It's "liberal" in the way that the rest of the world outside the US (along with political science types inside the US) use it.
posted by Pope Guilty at 8:37 AM on January 21, 2014 [2 favorites]


It would be helpful if, rather than attempting to painstakingly remove the taint of libertarianism from anti-surveillance discourse, we just pointed out that we disagree with the libertarian approach to inequality of opportunity, a topic that has almost nothing to do with the issue at hand, and leave it at that.

I think the disagreement with the libertarian approach goes deeper than that, though. It seems to me it's pretty common for that approach to deny competing goods, and usually relies instead on prioritizing some value (usually property and a kind of personal autonomy that approaches sovereignty) over any other.

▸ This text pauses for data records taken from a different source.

One subsystem of EMBL GEMs Wenxinia marina DSM 24838, a genome-scale metabolic model of Wenxinia marina DSM 24838: 5 reactions and 7 genes.
The model file names no subsystems; reactions are grouped by the subsystem or pathway that their identifiers have in BiGG, VMH, KEGG or MetaCyc.

reaction | equation | compartment | EC | gene rule | PMID
Malate synthase | Acetyl-CoA + Glyoxylate + H2O → CoA + H+ + L-Malate | cytosol | 2.3.3.9 | WP_018303934.1 | -
Malic enzyme (NADP) | L-Malate + NADP+ → CO2 + NADPH + Pyruvate | cytosol | 1.1.1.40 | WP_018304542.1 or WP_081617162.1 | -
Inorganic diphosphatase | H2O + Diphosphate → H+ + 2 Phosphate | cytosol | 3.6.1.1 | WP_018302235.1 or WP_018303828.1 or WP_018303865.1 | -
Inorganic triphosphatase | H2O + Inorganic triphosphate → H+ + Phosphate + Diphosphate | cytosol | 3.6.1.25 | WP_018303828.1 or WP_018303865.1 | -
Phosphoenolpyruvate carboxykinase | ATP + Oxaloacetate → ADP + CO2 + Phosphoenolpyruvate | cytosol | 4.1.1.49 | WP_018302768.1 | -

Genes: WP_018303934.1, WP_018304542.1, WP_081617162.1, WP_018302235.1, WP_018303828.1, WP_018303865.1, WP_018302768.1

Subsystem: Anaplerotic Reactions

So assuming I could round up my single-digit number of libertarian identifying acquaintances and attempt to add them to a caucus focused around rolling back the national security complex/powers... judging by my conversations about, say, al-Awlaki, most of them are going to be somewhere between lukewarm and completely antagonistic towards any discussion of what kind of policy we *should* have when a US Citizen begins to operate outside direct jurisdiction as the kind of enemy al-Awlaki allegedly was, beyond not doing what we did in his case and arriving at the principle that US Citizens should never ever no exceptions no matter what ever be killed without trial because this value absolutely trumps any other consideration.

There's no question the value of civil protections for lives is very high and should be as near absolute as things get. The tension between goods comes when you start thinking about what to do with someone who chooses to become a threat to other lives, what powers you might grant the state in order to deal with that, and how to keep them from being abused.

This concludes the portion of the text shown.